### [AIM OF THE EXERCISE]
Print exactly those lines that run from the beginning of the data to the line bearing "5-Fluoromuconolactone => 2-Maleylacetate.", inclusive.

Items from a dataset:
********

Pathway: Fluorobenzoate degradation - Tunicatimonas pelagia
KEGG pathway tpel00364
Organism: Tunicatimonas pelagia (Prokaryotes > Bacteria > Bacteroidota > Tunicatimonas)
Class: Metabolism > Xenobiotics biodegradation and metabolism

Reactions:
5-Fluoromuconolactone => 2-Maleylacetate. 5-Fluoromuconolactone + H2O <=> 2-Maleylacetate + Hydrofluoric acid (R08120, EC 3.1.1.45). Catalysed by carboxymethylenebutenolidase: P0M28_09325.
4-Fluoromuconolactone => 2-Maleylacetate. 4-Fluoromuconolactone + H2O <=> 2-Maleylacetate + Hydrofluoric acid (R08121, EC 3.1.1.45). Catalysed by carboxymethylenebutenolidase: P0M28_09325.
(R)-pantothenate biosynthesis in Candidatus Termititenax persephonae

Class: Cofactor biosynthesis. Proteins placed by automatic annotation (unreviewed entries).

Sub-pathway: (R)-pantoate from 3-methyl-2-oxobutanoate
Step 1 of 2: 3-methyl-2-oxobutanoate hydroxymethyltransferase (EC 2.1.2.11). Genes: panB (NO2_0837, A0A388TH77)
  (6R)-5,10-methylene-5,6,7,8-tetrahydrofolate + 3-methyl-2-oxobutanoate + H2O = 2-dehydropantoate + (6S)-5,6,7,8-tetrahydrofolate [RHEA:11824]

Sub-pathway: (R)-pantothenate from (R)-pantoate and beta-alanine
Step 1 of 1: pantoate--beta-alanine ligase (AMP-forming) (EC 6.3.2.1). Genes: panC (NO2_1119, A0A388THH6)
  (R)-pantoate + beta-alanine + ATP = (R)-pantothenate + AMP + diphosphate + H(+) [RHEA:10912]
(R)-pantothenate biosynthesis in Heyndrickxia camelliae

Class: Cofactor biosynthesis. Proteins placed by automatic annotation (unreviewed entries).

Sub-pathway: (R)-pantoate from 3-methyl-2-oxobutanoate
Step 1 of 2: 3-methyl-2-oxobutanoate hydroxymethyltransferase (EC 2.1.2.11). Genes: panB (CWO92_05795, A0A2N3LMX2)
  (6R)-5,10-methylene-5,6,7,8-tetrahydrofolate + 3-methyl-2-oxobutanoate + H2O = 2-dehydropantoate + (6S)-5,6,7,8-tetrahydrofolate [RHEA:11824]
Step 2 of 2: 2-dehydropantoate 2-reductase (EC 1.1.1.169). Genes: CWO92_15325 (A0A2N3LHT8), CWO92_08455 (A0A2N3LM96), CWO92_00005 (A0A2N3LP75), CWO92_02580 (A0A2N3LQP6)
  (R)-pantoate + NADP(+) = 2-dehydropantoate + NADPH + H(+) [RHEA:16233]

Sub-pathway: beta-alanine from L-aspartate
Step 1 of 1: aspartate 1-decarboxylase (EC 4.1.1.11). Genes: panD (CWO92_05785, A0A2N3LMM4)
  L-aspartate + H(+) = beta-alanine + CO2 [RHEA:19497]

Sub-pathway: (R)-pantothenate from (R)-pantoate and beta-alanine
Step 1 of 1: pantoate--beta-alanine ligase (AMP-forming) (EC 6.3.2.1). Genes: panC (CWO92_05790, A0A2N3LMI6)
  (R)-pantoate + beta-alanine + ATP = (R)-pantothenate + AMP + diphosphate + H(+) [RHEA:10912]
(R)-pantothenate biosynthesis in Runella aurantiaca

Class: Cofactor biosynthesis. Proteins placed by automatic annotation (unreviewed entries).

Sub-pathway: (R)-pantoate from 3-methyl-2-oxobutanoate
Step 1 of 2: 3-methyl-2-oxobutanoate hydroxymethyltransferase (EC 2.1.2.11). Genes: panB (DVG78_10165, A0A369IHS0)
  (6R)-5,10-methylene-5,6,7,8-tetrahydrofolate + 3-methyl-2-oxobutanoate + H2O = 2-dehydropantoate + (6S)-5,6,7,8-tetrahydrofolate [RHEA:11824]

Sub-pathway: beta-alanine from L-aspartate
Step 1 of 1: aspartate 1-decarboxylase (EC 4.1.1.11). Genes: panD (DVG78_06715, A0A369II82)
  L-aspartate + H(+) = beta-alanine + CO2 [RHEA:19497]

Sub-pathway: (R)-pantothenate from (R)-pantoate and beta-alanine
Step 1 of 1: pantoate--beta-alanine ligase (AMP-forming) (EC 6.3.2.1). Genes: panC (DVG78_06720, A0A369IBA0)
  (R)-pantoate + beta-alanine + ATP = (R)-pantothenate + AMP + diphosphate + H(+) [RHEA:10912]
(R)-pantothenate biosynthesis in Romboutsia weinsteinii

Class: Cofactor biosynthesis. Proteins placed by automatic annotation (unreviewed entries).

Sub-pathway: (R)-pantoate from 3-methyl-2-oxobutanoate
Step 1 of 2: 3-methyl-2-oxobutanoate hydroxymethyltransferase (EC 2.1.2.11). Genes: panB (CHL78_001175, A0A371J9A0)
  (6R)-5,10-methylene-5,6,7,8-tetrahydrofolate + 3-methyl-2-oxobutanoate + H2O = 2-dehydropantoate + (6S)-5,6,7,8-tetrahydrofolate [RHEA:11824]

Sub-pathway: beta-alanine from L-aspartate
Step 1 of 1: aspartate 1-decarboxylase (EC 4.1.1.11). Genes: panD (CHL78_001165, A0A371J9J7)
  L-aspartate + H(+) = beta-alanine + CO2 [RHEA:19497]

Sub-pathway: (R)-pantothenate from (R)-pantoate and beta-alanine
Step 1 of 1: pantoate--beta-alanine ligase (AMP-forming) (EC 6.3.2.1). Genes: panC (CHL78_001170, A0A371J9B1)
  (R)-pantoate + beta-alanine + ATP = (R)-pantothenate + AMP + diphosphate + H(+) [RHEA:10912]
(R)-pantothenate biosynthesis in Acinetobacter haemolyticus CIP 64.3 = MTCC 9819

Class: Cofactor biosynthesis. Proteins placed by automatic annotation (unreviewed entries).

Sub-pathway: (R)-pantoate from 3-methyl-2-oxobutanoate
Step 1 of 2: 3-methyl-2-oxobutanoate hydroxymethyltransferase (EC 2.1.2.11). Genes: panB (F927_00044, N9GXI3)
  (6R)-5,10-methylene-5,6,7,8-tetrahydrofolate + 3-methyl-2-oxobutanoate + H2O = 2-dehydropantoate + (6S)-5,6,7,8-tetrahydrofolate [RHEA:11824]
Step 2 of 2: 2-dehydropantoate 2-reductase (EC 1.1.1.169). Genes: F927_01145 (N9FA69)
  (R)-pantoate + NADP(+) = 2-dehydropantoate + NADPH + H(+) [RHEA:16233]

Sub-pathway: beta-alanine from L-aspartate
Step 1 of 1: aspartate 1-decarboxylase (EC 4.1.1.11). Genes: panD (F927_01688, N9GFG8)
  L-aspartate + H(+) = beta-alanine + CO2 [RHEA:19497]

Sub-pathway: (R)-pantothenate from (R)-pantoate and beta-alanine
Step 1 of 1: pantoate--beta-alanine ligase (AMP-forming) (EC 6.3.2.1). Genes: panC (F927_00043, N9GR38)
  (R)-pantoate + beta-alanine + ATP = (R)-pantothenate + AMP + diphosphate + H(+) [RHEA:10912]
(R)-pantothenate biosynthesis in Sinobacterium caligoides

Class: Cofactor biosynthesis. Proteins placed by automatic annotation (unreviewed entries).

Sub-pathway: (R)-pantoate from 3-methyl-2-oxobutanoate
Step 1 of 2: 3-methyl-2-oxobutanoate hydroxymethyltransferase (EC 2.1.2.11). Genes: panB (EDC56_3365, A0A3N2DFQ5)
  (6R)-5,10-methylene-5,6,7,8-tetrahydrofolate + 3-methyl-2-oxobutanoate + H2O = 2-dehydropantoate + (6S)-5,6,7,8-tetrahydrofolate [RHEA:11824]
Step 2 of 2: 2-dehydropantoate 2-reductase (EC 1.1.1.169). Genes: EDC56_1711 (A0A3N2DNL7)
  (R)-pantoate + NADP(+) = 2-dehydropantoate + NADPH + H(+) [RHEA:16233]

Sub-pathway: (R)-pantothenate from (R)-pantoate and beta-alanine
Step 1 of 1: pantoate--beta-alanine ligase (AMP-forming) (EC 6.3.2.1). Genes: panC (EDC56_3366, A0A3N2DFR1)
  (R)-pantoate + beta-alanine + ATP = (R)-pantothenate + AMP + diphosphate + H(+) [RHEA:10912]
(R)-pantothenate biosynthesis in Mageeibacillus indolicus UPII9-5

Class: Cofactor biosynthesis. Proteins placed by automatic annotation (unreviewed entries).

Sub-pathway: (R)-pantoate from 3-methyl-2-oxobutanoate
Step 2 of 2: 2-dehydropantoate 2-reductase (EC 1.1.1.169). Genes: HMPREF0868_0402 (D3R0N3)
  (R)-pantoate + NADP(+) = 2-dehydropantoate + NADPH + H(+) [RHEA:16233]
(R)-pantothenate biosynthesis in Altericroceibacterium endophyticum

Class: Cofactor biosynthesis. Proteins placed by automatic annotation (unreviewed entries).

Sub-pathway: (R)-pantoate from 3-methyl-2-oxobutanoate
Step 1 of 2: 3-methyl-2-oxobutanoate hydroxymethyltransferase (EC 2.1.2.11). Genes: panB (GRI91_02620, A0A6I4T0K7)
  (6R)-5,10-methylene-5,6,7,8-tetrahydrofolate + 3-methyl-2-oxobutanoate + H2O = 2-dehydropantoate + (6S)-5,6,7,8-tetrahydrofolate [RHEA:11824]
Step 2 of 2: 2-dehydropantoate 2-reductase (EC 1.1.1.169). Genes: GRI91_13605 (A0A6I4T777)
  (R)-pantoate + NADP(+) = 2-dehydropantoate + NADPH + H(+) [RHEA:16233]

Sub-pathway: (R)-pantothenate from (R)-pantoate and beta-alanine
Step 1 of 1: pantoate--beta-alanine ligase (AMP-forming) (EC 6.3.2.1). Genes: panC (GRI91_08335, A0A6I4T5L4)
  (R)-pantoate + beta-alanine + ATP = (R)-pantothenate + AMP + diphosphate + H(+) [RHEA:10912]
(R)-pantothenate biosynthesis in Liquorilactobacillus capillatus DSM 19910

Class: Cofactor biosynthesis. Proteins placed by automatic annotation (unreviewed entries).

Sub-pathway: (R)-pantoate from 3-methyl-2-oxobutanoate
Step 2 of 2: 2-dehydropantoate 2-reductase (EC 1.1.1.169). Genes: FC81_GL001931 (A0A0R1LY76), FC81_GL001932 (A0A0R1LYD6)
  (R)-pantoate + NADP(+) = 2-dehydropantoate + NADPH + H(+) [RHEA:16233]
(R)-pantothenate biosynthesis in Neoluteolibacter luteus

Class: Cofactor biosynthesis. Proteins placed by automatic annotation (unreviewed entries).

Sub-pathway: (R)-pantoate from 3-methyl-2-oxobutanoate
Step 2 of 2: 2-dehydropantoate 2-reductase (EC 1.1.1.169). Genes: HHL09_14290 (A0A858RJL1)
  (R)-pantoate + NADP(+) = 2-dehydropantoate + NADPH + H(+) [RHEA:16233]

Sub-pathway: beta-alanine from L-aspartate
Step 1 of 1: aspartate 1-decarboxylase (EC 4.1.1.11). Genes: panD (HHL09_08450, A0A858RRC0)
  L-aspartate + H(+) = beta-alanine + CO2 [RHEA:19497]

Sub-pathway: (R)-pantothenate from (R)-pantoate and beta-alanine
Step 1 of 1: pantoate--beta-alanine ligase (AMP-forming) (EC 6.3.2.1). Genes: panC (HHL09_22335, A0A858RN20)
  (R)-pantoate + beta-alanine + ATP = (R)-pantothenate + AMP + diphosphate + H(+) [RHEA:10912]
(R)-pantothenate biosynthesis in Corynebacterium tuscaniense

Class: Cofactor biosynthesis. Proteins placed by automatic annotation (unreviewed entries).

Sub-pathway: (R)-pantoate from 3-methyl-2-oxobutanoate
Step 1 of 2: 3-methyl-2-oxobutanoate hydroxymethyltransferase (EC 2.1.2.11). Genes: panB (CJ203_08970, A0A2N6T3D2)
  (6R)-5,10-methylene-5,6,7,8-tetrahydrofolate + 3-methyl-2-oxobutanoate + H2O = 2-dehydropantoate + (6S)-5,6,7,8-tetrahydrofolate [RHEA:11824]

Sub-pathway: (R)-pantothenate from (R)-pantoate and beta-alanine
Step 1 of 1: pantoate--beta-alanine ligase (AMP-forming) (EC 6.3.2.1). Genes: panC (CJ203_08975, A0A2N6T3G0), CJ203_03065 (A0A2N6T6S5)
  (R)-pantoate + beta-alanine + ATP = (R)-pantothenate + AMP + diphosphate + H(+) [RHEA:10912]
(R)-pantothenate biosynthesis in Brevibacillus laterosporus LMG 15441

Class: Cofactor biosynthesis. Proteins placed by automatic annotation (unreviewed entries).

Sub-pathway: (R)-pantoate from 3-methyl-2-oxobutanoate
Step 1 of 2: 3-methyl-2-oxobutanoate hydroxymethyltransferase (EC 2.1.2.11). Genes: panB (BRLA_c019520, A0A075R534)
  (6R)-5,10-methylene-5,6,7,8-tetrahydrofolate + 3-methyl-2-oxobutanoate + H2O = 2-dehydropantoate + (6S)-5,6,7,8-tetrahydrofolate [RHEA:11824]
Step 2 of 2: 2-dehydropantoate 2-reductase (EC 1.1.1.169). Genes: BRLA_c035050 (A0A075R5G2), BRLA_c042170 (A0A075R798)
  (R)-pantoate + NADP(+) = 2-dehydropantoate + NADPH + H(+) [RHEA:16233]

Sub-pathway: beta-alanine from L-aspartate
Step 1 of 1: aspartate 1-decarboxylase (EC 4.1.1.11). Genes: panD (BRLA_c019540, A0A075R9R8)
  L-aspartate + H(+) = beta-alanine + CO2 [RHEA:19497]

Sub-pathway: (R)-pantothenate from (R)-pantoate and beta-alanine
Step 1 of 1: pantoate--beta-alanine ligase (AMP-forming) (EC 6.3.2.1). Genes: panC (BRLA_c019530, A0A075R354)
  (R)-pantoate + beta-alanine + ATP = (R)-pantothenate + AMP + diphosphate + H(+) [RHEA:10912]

********

### [RESPONSE FOR THIS EXERCISE]
Pathway: Fluorobenzoate degradation - Tunicatimonas pelagia
KEGG pathway tpel00364
Organism: Tunicatimonas pelagia (Prokaryotes > Bacteria > Bacteroidota > Tunicatimonas)
Class: Metabolism > Xenobiotics biodegradation and metabolism

Reactions:
5-Fluoromuconolactone => 2-Maleylacetate. 5-Fluoromuconolactone + H2O <=> 2-Maleylacetate + Hydrofluoric acid (R08120, EC 3.1.1.45). Catalysed by carboxymethylenebutenolidase: P0M28_09325.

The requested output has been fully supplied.